## Task objective
Repeat the lines below exactly as written, please, from the line with "carB (CS006_06020, A0A2M9H9U8)" to the line with "Other members. Genes: argR", both lines included, and no others.

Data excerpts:
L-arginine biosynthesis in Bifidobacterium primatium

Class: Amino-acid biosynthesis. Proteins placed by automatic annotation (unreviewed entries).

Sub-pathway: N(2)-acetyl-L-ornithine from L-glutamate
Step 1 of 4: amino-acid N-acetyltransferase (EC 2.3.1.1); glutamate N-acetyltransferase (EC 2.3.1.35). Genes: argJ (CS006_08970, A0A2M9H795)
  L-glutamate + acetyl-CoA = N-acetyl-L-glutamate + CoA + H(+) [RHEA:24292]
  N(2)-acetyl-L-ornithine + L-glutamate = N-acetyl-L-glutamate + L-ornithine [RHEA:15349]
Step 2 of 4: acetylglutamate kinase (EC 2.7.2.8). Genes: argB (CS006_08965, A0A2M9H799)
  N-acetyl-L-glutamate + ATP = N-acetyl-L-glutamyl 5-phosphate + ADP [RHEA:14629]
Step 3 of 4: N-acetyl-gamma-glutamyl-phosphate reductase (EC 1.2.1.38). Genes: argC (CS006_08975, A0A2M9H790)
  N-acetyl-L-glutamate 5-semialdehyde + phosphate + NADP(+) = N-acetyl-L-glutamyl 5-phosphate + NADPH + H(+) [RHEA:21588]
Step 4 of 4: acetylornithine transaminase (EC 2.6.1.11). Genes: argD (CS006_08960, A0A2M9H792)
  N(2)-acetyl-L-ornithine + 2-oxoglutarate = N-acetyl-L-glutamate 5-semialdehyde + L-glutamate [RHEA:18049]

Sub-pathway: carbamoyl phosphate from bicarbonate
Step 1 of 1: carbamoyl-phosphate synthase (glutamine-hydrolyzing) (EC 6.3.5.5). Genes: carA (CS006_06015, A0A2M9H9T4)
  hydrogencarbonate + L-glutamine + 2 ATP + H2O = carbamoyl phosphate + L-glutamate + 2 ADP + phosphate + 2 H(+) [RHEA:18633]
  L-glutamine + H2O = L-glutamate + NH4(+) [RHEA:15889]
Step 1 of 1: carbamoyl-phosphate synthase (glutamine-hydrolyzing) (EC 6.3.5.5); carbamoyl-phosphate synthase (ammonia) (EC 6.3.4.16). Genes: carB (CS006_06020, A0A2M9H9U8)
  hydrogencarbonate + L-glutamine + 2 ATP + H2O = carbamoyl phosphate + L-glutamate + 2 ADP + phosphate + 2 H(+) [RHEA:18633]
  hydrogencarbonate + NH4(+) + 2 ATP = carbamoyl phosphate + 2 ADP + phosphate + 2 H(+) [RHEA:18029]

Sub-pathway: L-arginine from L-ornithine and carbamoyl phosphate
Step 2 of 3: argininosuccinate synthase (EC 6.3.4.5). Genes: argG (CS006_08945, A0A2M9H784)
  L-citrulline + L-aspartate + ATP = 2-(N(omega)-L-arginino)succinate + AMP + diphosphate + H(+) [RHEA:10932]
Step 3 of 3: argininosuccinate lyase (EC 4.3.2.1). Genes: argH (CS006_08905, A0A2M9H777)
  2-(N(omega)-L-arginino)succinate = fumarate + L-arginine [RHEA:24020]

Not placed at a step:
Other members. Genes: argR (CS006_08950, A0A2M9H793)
--
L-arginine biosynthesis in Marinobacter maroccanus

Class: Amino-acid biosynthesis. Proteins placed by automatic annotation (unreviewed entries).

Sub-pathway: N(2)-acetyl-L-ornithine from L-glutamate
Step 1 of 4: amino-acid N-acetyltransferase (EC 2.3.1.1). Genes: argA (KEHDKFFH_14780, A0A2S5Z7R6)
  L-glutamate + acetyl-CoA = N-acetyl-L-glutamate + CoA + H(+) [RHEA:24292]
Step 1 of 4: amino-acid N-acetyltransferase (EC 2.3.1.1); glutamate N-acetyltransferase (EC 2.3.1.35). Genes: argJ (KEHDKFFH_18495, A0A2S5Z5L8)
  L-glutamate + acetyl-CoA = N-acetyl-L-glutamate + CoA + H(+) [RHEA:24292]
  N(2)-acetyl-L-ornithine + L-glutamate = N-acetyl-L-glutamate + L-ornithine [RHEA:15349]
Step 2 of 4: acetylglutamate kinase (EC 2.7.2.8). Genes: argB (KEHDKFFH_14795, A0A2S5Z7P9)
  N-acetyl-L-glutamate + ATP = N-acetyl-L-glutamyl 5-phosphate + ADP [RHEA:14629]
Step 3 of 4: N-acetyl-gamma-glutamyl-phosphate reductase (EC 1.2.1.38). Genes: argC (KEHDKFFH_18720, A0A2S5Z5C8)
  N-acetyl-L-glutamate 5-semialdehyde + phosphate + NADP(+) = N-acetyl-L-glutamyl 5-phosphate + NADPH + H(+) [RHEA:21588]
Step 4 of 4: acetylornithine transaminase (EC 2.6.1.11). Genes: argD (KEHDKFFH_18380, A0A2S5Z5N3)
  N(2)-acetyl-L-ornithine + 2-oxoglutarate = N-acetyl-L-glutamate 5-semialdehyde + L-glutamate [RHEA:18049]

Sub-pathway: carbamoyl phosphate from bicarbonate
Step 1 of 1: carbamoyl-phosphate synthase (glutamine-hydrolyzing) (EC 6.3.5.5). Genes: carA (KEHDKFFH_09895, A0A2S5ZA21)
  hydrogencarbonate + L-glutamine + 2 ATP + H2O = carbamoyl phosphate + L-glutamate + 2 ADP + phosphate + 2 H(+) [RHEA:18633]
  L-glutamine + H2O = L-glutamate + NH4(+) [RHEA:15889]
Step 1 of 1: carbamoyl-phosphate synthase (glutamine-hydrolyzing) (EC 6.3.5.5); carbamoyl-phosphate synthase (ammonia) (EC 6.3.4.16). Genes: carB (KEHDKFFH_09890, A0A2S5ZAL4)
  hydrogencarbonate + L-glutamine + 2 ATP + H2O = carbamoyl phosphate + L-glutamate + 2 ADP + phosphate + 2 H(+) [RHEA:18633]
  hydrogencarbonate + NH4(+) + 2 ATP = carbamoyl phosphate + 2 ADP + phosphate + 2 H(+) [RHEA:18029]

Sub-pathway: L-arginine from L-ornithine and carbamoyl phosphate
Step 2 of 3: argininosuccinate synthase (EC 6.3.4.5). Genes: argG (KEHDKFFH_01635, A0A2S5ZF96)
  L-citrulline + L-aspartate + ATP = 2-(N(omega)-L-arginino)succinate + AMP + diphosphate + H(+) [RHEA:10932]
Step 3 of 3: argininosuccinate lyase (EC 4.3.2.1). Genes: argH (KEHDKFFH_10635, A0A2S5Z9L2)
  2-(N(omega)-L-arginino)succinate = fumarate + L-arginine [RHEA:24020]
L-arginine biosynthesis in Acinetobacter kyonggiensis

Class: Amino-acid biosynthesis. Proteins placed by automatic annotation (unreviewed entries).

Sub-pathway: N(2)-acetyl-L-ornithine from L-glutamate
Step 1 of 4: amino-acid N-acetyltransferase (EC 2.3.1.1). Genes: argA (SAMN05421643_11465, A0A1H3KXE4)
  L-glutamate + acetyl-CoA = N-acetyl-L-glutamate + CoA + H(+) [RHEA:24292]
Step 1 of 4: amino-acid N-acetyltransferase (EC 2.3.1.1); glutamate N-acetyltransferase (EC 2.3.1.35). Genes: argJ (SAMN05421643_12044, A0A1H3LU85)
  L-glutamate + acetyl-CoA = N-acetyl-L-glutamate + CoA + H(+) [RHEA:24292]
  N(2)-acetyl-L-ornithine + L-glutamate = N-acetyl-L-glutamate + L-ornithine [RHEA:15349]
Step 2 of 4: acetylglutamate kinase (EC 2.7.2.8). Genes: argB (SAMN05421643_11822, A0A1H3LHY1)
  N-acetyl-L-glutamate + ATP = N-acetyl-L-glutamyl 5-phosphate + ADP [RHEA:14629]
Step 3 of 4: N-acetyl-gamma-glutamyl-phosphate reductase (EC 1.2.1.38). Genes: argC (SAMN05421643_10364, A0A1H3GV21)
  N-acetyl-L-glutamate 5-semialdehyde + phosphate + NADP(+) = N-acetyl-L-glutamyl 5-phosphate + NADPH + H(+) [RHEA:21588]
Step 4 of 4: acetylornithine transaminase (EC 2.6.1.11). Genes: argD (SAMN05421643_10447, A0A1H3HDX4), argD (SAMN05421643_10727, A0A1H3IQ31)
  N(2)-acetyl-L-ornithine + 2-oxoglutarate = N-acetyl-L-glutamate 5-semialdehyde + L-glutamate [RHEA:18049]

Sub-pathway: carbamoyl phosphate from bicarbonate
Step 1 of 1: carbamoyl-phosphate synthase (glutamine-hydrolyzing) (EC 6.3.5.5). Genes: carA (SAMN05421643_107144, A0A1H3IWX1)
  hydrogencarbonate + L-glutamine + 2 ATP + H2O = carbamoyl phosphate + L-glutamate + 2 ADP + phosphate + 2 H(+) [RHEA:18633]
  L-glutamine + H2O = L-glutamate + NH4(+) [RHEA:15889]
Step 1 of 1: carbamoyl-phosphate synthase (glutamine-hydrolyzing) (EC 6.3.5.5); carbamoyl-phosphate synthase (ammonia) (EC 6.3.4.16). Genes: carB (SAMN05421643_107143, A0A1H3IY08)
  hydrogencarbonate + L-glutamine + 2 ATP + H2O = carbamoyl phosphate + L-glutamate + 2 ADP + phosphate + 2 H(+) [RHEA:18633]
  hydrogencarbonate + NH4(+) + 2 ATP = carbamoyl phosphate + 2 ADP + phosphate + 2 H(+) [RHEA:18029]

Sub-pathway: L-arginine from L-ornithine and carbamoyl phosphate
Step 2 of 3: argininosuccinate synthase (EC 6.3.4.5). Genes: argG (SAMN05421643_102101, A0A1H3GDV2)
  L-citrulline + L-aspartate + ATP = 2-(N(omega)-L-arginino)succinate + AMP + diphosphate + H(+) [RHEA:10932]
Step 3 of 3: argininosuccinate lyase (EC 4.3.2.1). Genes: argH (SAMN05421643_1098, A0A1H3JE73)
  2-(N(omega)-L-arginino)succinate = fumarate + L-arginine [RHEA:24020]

## Finished task
Step 1 of 1: carbamoyl-phosphate synthase (glutamine-hydrolyzing) (EC 6.3.5.5); carbamoyl-phosphate synthase (ammonia) (EC 6.3.4.16). Genes: carB (CS006_06020, A0A2M9H9U8)
  hydrogencarbonate + L-glutamine + 2 ATP + H2O = carbamoyl phosphate + L-glutamate + 2 ADP + phosphate + 2 H(+) [RHEA:18633]
  hydrogencarbonate + NH4(+) + 2 ATP = carbamoyl phosphate + 2 ADP + phosphate + 2 H(+) [RHEA:18029]

Sub-pathway: L-arginine from L-ornithine and carbamoyl phosphate
Step 2 of 3: argininosuccinate synthase (EC 6.3.4.5). Genes: argG (CS006_08945, A0A2M9H784)
  L-citrulline + L-aspartate + ATP = 2-(N(omega)-L-arginino)succinate + AMP + diphosphate + H(+) [RHEA:10932]
Step 3 of 3: argininosuccinate lyase (EC 4.3.2.1). Genes: argH (CS006_08905, A0A2M9H777)
  2-(N(omega)-L-arginino)succinate = fumarate + L-arginine [RHEA:24020]

Not placed at a step:
Other members. Genes: argR (CS006_08950, A0A2M9H793)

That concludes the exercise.